Так, когда Лартуа и Шельер, два «главных патрона», шагали бок о бок по белым коридорам гигантского комбината по продлению человеческих жизней, все невольно замирали: санитарки, ординаторы, ассистенты.
– Чем ты сейчас занимаешься? – спросил Лартуа.
– Изучаю, – ответил хирург. – Мне кажется, я нашел, как раз для этого вида болезни, возможность спастись от страданий, избежать ампутации. Мне нужно, может быть, еще лет пять, чтобы наладить методику… может быть, и больше, но я этого добьюсь. А ты? – добавил он.
– О, я дошел до третьего тома моей «Всемирной истории медицины», и, боюсь, придется продолжать. Ты понимаешь, – Лартуа говорил своим ироничным свистящим голосом, – когда речь идет о том, чтобы составить хронологический отчет о заблуждениях медицины со времен Библии, ибо Библия – это еще и трактат по терапии, до тебя самого, требуется некоторое время!
– А когда ты едешь в отпуск? – задал еще вопрос Шельер.
– Думал, на той неделе. Все уже было блестяще устроено. Неизлечимых больных я оставил спокойно помирать. Тем, у кого никогда ничего и не было, объявил наконец, что они выздоровели. А теперь вот не знаю. Все зависит от него, – сказал Лартуа, кивая на дверь, за которой находился Ноэль Шудлер.
И тут Шельер понял, что сердце у Лартуа не настолько бесчувственное и циничное, как ему приписывали: он тоже скрывал под маской свое подлинное лицо.
Уцепившись за прутья в изголовье больничной кровати, задрав рыбацкую бородку к потолку, Ноэль Шудлер боролся с болью.
– Да когда же, в самом деле, они придут? Пусть поторопятся, черт бы их подрал! – стонал он сквозь зубы.
Жан-Ноэль, стоя в ногах больного, смотрел на плечи исполина, видневшиеся над своего рода тоннелем, образованным металлическим обручем, прикрытым простынями. На шее, под седыми волосками, с хрипом вздымались и опускались набрякшие жилы. Тело усохло от потери крови.
Приступ, казалось, прошел; пальцы отпустили решетку, борода поникла, и мальчик увидел, как щель между жирными веками повернулась в его сторону.
– Знаешь, Жан-Ноэль, мой мальчик, – сказал Ноэль Шудлер, – мне, видимо, придется еще разок побывать на столе. – И, сделав отвратительную гримасу, он высунул язык.
Шестнадцать дней назад ему ампутировали полстопы. Однако нога не заживала, циркуляция крови не восстанавливалась, и боли возобновились, нарастая с каждым днем.
Ноэль Шудлер попросил вызвать внука. Ему казалось, что он должен о многом сказать мальчику. Жан-Ноэль приехал в четверг, как раз в это утро. И Ноэль никак не мог «собрать» в слова расплывчатый туман мыслей и чувств, заполнявший его голову в течение последних дней.
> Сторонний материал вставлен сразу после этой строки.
61. MAR01138, EC 1.14.13.30
   20-OH-LTB4 + H+ + NADPH + O2 => 20-dihydroxy-LTB4 + H2O + NADP+  (endoplasmic reticulum)
   Genes: CYP4F11 or CYP4F22 or CYP4F2 or CYP4F8 or CYP4F3
   Evidence: PMID 9799565, 9862787, 11368003 Closed in the default model.

62. MAR01136
   20-dihydroxy-LTB4 => 20-oxo-LTB4 + H2O  (endoplasmic reticulum)
   Evidence: PMID 9799565, 9862787, 11368003 Closed in the default model.

63. MAR01140, EC 1.14.13.30
   20-dihydroxy-LTB4 + H+ + NADPH + O2 => 20-trihydroxy-LTB4 + H2O + NADP+  (endoplasmic reticulum)
   Genes: CYP4F11 or CYP4F22 or CYP4F2 or CYP4F8 or CYP4F3
   Evidence: PMID 9799565, 9862787, 11368003 Closed in the default model.

64. MAR01134, EC 1.2.1.3
   20-COOH-LTB4 + 2 H+ + NADH => 20-oxo-LTB4 + H2O + NAD+  (endoplasmic reticulum)
   Genes: ALDH3A2 or ALDH2 or ALDH1B1 or ALDH9A1 or ALDH7A1
   Evidence: PMID 9799565, 9862787, 11368003 Closed in the default model.

65. MAR01142
   20-COOH-LTB4 + H+ + H2O => 20-trihydroxy-LTB4  (endoplasmic reticulum)
   Evidence: PMID 9799565, 9862787, 11368003 Closed in the default model.

66. MAR01146, EC 1.1.1.184
   5-oxo-6-trans-LTB4 + H+ + NADPH <=> 6-trans-LTB4 + NADP+  (cytosol)
   Genes: DHRS4 or CBR1 or CBR3
   Evidence: PMID 9694844

67. MAR01147, EC 1.1.1.184
   5-oxo-6-trans-LTB4 + H+ + NADPH <=> 6-trans-LTB4 + NADP+  (mitochondria)
   Genes: DHRS4 or CBR1 or CBR3
   Evidence: PMID 9694844

68. MAR01148, EC 1.1.1.184
   5-oxo-6-trans-LTB4 + H+ + NADPH <=> 6-trans-LTB4 + NADP+  (peroxisome)
   Genes: DHRS4 or CBR1 or CBR3
   Evidence: PMID 9694844

69. MAR01149
   5-oxo-6-trans-LTB4 + H+ + NADPH <=> 6,7-dihydro-5-oxo-LTB4 + NADP+  (cytosol)
   Genes: CYP3A43 or CYP2D6 or CYP3A5 or CYP2C18 or CYP2E1 or CYP2J2 or CYP19A1 or CYP1B1 or CYP2C9 or CYP2C8 or CYP1A1 or CYP1A2 or CYP4B1 or CYP2U1 or CYP3A4 or CYP3A7 or CYP2S1 or CYP4F11 or CYP4Z1 or CYP4F12 or CYP4X1 or CYP4F8 or CYP2B6 or CYP2F1 or CYP2A13 or CYP2A7 or CYP2A6 or CYP3A7-CYP3A51P

70. MAR01153, EC 1.14.14.1
   6,7-dihydro-5-oxo-LTB4 + H+ + NADPH <=> 6,7-dihydro-LTB4 + NADP+  (cytosol)
   Genes: CYP3A43 or CYP2D6 or CYP3A5 or CYP2C18 or CYP2E1 or CYP2J2 or CYP19A1 or CYP1B1 or CYP2C9 or CYP2C8 or CYP1A1 or CYP1A2 or CYP4B1 or CYP2U1 or CYP3A4 or CYP3A7 or CYP2C19 or CYP2S1 or CYP4F11 or CYP4Z1 or CYP4F12 or CYP4X1 or CYP4F8 or CYP2B6 or CYP2F1 or CYP2A13 or CYP2A7 or CYP2A6 or CYP3A7-CYP3A51P
   Evidence: PMID 9694844

71. MAR01157, EC 6.2.1.3
   5-oxo-12(R)-hydroxy-eicosa-(8E,10E,14Z)-trienoyl-CoA + AMP + PPi <=> 6,7-dihydro-5-oxo-LTB4 + ATP + CoA  (cytosol)
   Genes: ACSL4 or ACSBG1 or ACSL3 or ACSBG2 or SLC27A2 or ACSL1 or ACSL6 or ACSL5 or MEIKIN
   Evidence: PMID 9784915

72. MAR01150
   5-oxo-6-trans-LTB4 + H+ + NADPH <=> 6,7-dihydro-5-oxo-LTB4 + NADP+  (mitochondria)
   Genes: CYP3A43 or CYP2D6 or CYP3A5 or CYP2C18 or CYP2E1 or CYP2J2 or CYP19A1 or CYP1B1 or CYP2C9 or CYP2C8 or CYP1A1 or CYP1A2 or CYP4B1 or CYP2U1 or CYP3A4 or CYP3A7 or CYP2S1 or CYP4F11 or CYP4Z1 or CYP4F12 or CYP4X1 or CYP4F8 or CYP2B6 or CYP2F1 or CYP2A13 or CYP2A7 or CYP2A6 or CYP3A7-CYP3A51P

73. MAR01154, EC 1.14.14.1
   6,7-dihydro-5-oxo-LTB4 + H+ + NADPH <=> 6,7-dihydro-LTB4 + NADP+  (mitochondria)
   Genes: CYP3A43 or CYP2D6 or CYP3A5 or CYP2C18 or CYP2E1 or CYP2J2 or CYP19A1 or CYP1B1 or CYP2C9 or CYP2C8 or CYP1A1 or CYP1A2 or CYP4B1 or CYP2U1 or CYP3A4 or CYP3A7 or CYP2C19 or CYP2S1 or CYP4F11 or CYP4Z1 or CYP4F12 or CYP4X1 or CYP4F8 or CYP2B6 or CYP2F1 or CYP2A13 or CYP2A7 or CYP2A6 or CYP3A7-CYP3A51P
   Evidence: PMID 9694844

74. MAR01158, EC 6.2.1.3
   5-oxo-12(R)-hydroxy-eicosa-(8E,10E,14Z)-trienoyl-CoA + AMP + PPi <=> 6,7-dihydro-5-oxo-LTB4 + ATP + CoA  (mitochondria)
   Genes: ACSL4 or ACSBG1 or ACSL3 or ACSBG2 or SLC27A2 or ACSL1 or ACSL6 or ACSL5 or MEIKIN
   Evidence: PMID 9784915

75. MAR01151
   5-oxo-6-trans-LTB4 + H+ + NADPH <=> 6,7-dihydro-5-oxo-LTB4 + NADP+  (endoplasmic reticulum)
   Genes: CYP3A43 or CYP2D6 or CYP3A5 or CYP2C18 or CYP2E1 or CYP2J2 or CYP19A1 or CYP1B1 or CYP2C9 or CYP2C8 or CYP1A1 or CYP1A2 or CYP4B1 or CYP2U1 or CYP3A4 or CYP3A7 or CYP2S1 or CYP4F11 or CYP4Z1 or CYP4F12 or CYP4X1 or CYP4F8 or CYP2B6 or CYP2F1 or CYP2A13 or CYP2A7 or CYP2A6 or CYP3A7-CYP3A51P

76. MAR01155, EC 1.14.14.1
   6,7-dihydro-5-oxo-LTB4 + H+ + NADPH <=> 6,7-dihydro-LTB4 + NADP+  (endoplasmic reticulum)
   Genes: CYP3A43 or CYP2D6 or CYP3A5 or CYP2C18 or CYP2E1 or CYP2J2 or CYP19A1 or CYP1B1 or CYP2C9 or CYP2C8 or CYP1A1 or CYP1A2 or CYP4B1 or CYP2U1 or CYP3A4 or CYP3A7 or CYP2C19 or CYP2S1 or CYP4F11 or CYP4Z1 or CYP4F12 or CYP4X1 or CYP4F8 or CYP2B6 or CYP2F1 or CYP2A13 or CYP2A7 or CYP2A6 or CYP3A7-CYP3A51P
   Evidence: PMID 9694844

77. MAR01152
   5-oxo-6-trans-LTB4 + H+ + NADPH <=> 6,7-dihydro-5-oxo-LTB4 + NADP+  (peroxisome)
   Genes: CYP3A43 or CYP2D6 or CYP3A5 or CYP2C18 or CYP2E1 or CYP2J2 or CYP19A1 or CYP1B1 or CYP2C9 or CYP2C8 or CYP1A1 or CYP1A2 or CYP4B1 or CYP2U1 or CYP3A4 or CYP3A7 or CYP2S1 or CYP4F11 or CYP4Z1 or CYP4F12 or CYP4X1 or CYP4F8 or CYP2B6 or CYP2F1 or CYP2A13 or CYP2A7 or CYP2A6 or CYP3A7-CYP3A51P

78. MAR01156, EC 1.14.14.1
   6,7-dihydro-5-oxo-LTB4 + H+ + NADPH <=> 6,7-dihydro-LTB4 + NADP+  (peroxisome)
   Genes: CYP3A43 or CYP2D6 or CYP3A5 or CYP2C18 or CYP2E1 or CYP2J2 or CYP19A1 or CYP1B1 or CYP2C9 or CYP2C8 or CYP1A1 or CYP1A2 or CYP4B1 or CYP2U1 or CYP3A4 or CYP3A7 or CYP2C19 or CYP2S1 or CYP4F11 or CYP4Z1 or CYP4F12 or CYP4X1 or CYP4F8 or CYP2B6 or CYP2F1 or CYP2A13 or CYP2A7 or CYP2A6 or CYP3A7-CYP3A51P
   Evidence: PMID 9694844

79. MAR01159, EC 6.2.1.3
   5-oxo-12(R)-hydroxy-eicosa-(8E,10E,14Z)-trienoyl-CoA + AMP + PPi => 6,7-dihydro-5-oxo-LTB4 + ATP + CoA  (endoplasmic reticulum)
   Genes: ACSL4 or ACSBG1 or ACSL3 or ACSBG2 or SLC27A2 or ACSL1 or ACSL6 or ACSL5 or MEIKIN
   Evidence: PMID 9784915 Closed in the default model.

80. MAR01160, EC 6.2.1.3
   5-oxo-12(R)-hydroxy-eicosa-(8E,10E,14Z)-trienoyl-CoA + AMP + PPi => 6,7-dihydro-5-oxo-LTB4 + ATP + CoA  (peroxisome)
   Genes: ACSL4 or ACSBG1 or ACSL3 or ACSBG2 or SLC27A2 or ACSL1 or ACSL6 or ACSL5 or MEIKIN
   Evidence: PMID 9784915 Closed in the default model.

81. MAR01161, EC 1.3.3.6
   5-oxo-12(R)-hydroxy-eicosa-(8E,10E,14Z)-trienoyl-CoA + O2 => 5-oxo-12(R)-hydroxy-eicosa-(2E,8E,10E,14Z)-tetraenoyl-CoA + H2O2  (mitochondria)
   Genes: ACOX3 or ACOX1
   Evidence: PMID 7649996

– Надо присматривать за сестрой, – наконец проговорил он. – И делать это должен ты. Она очень милая девочка, но, по-моему, ведет она себя как не вполне подобает девушке нашего круга. Так что… – Высказанная мысль непонятно почему настолько взволновала его, что он умолк и лицо исказилось, будто он сейчас заплачет. Впрочем, все произносимые им фразы, касавшиеся прошлого или будущего, ушедших близких или тех, кто останется после него, способны были его растрогать.
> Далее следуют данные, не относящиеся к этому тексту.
Amino Acid Metabolism in Staphylococcus aureus subsp. aureus USA300
Subsystem of SA_USA300_FPR3757 (anauntaroiu/data-integration-project), a genome-scale metabolic model of Staphylococcus aureus subsp. aureus USA300. It holds 30 reactions and 17 genes.
The model file names no subsystems; reactions are grouped by the subsystem or pathway that their identifiers have in BiGG, VMH, KEGG or MetaCyc.

1. O3-Acetyl-L-serine acetate-lyase (adding hydrogen sulfide)
   O-Acetyl-L-serine + Reduced thioredoxin + Thiosulfate <=> Acetate + L-Cysteine + Sulfite + Oxidized thioredoxin  (cytoplasm)
   Genes: SAUSA300_0491

2. Gly-Cys aminopeptidase
   Gly-Cys + H2O <=> L-Cysteine + Glycine  (cytoplasm)
   Genes: SAUSA300_1491 or SAUSA300_1869 or SAUSA300_0845

3. aminopeptidase
   gly-asn-L + H2O <=> L-Asparagine + Glycine  (cytoplasm)
   Genes: SAUSA300_1491 or SAUSA300_1869 or SAUSA300_0845

4. aminopeptidase
   Gly-Gln + H2O <=> L-Glutamine + Glycine  (cytoplasm)
   Genes: SAUSA300_1491 or SAUSA300_1869 or SAUSA300_0845

5. Pyridoxal-5-phosphate synthase
   Glyceraldehyde 3-phosphate + L-Glutamine + D-Ribulose 5-phosphate => L-Glutamate + 3 H2O + 2 H+ + Phosphate + Pyridoxal 5'-phosphate  (cytoplasm)
   Genes: SAUSA300_0505 or SAUSA300_0504

6. puta3, EC 1.2.1.88, 1.5.1.12
   L-Glutamate 5-semialdehyde + H2O + NAD+ <=> L-Glutamate + 2 H+ + NADH  (cytoplasm)
   Genes: SAUSA300_2491

7. ornithine transacetylase, EC 2.3.1.35
   N2-Acetyl-L-ornithine + L-Glutamate <=> N-Acetyl-L-glutamate + Ornithine  (cytoplasm)
   Genes: None [SAUSA300_0185]

8. aminopeptidase
   ala-L-glu-L + H2O <=> L-Alanine + L-Glutamate  (cytoplasm)
   Genes: SAUSA300_1491 or SAUSA300_1869 or SAUSA300_0845

9. L-alanine dehydrogenase, EC 1.4.1.1
   L-Alanine + H2O + NAD+ => H+ + NADH + Ammonium + Pyruvate  (cytoplasm)
   Genes: SAUSA300_1655 or SAUSA300_1331

10. acetolactate synthase, EC 2.2.1.6
   (S)-2-Acetolactate + Thiamine diphosphate <=> hydroxyethyl thiamin diphosphate + Pyruvate  (cytoplasm)
   Genes: SAUSA300_2166 or (SAUSA300_2007 and SAUSA300_2008)

11. aminopeptidase
   ala-L-Thr-L + H2O <=> L-Alanine + L-Threonine  (cytoplasm)
   Genes: SAUSA300_1491 or SAUSA300_1869 or SAUSA300_0845

12. aminopeptidase
   L-alanylglycine + H2O <=> L-Alanine + Glycine  (cytoplasm)
   Genes: SAUSA300_1491 or SAUSA300_1869 or SAUSA300_0845

13. aminopeptidase
   Ala-Leu + H2O <=> L-Alanine + L-Leucine  (cytoplasm)
   Genes: SAUSA300_1491 or SAUSA300_1869 or SAUSA300_0845

14. aminopeptidase
   Ala-His + H2O <=> L-Alanine + L-Histidine  (cytoplasm)
   Genes: SAUSA300_1491 or SAUSA300_1869 or SAUSA300_0845

15. aminopeptidase
   Ala-Gln + H2O <=> L-Alanine + L-Glutamine  (cytoplasm)
   Genes: SAUSA300_1491 or SAUSA300_1869 or SAUSA300_0845

16. aminopeptidase
   ala-L-asp-L + H2O <=> L-Alanine + L-Aspartate  (cytoplasm)
   Genes: SAUSA300_1491 or SAUSA300_1869 or SAUSA300_0845

17. aminopeptidase
   H2O + H+ + met-L-ala-L <=> L-Alanine + L-Methionine  (cytoplasm)
   Genes: SAUSA300_1491 or SAUSA300_1869 or SAUSA300_0845

18. aminopeptidase
   Gly-Met + H2O <=> Glycine + L-Methionine  (cytoplasm)
   Genes: SAUSA300_1491 or SAUSA300_1869 or SAUSA300_0845

19. aminopeptidase
   gly-glu-L + H2O <=> L-Glutamate + Glycine  (cytoplasm)
   Genes: SAUSA300_1491 or SAUSA300_1869 or SAUSA300_0845

20. aminopeptidase
   gly-asp-L + H2O <=> L-Aspartate + Glycine  (cytoplasm)
   Genes: SAUSA300_1491 or SAUSA300_1869 or SAUSA300_0845

21. L-Aspartate 2-oxoglutarate aminotransferase
   L-Arogenate + Oxaloacetate <=> L-Aspartate + Prephenate  (cytoplasm)
   Genes: SAUSA300_0708

22. Gly-Try aminopeptidase
   Gly-Tyr + H2O <=> Glycine + L-Tyrosine  (cytoplasm)
   Genes: SAUSA300_1491 or SAUSA300_1869 or SAUSA300_0845

23. Gly-Phe aminopeptidase
   Gly-Phe + H2O <=> Glycine + L-Phenylalanine  (cytoplasm)
   Genes: SAUSA300_1491 or SAUSA300_1869 or SAUSA300_0845

24. Gly-Leu aminopeptidase
   Gly-Leu + H2O <=> Glycine + L-Leucine  (cytoplasm)
   Genes: SAUSA300_1491 or SAUSA300_1869 or SAUSA300_0845

25. (R)-2,3-Dihydroxy-3-methylbutanoate:NADP+ oxidoreductase
   (R)-2,3-Dihydroxy-3-methylbutanoate + NADP+ => 2-Oxo-3-hydroxyisovalerate + H+ + NADPH  (cytoplasm)
   Genes: SAUSA300_2009

26. L-Histidinol NAD oxidoreductase
   L-Histidinol + NAD+ => H+ + L-Histidinal + NADH  (cytoplasm)
   Genes: SAUSA300_2611

27. L-Histidinal NAD oxidoreductase
   H2O + L-Histidinal + NAD+ => 2 H+ + L-Histidine + NADH  (cytoplasm)
   Genes: SAUSA300_2611

28. 5-methyltetrahydropteroyltriglutamate methyltransferase
   S-Adenosyl-L-homocysteine + H+ + 5-Methyltetrahydropteroyltri-L-glutamate <=> S-Adenosyl-L-methionine + Tetrahydropteroyltri-L-glutamate  (cytoplasm)
   Genes: SAUSA300_0357

29. 2-Acetolactate methylmutase
   (S)-2-Acetolactate => 2-Oxo-3-hydroxyisovalerate  (cytoplasm)
   Genes: SAUSA300_2009

30. aminopeptidase
   gly-pro-L + H2O => Glycine + H+ + L-Proline  (cytoplasm)
   Genes: SAUSA300_1491 or SAUSA300_1869 or SAUSA300_0845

Жан-Ноэль отступил от кровати, потому что прутья решетки под руками старика ходили ходуном. Спазмы, сотрясавшие его тело, приводили в движение всю постель.
Ноэль Шудлер, чуть приподняв простыню, принялся здоровой рукой поглаживать свое голое колено, бившееся точно под электрическим током.
– Бедная ты моя нога, бедная ты моя нога, – шептал он, – на сей раз придется мне с тобой проститься, а? Последние минутки мы с тобой вместе!
Затем Ноэль Шудлер, выдвинув ящик тумбочки, взял оттуда ассигнацию в сто франков – последнюю – и громадные золотые запонки с выгравированной его монограммой.
– Держи, – сказал он внуку, – это тебе. Раз у тебя мои инициалы. А деньги – оставишь на каникулы…
– Спасибо, дедушка, – промолвил Жан-Ноэль.
– Да нет, не благодари. Я должен был бы дать тебе настолько больше… Ах! Если бы я умер десять лет назад… Зачем все это нужно, зачем…
В эту минуту начался новый приступ. Закинув руки за голову, старик снова вцепился в решетку и застонал:
– Позвони, Жан-Ноэль, позвони. Позови сестру… Пусть мне сделают укол. – Пот струился по его впалым вискам.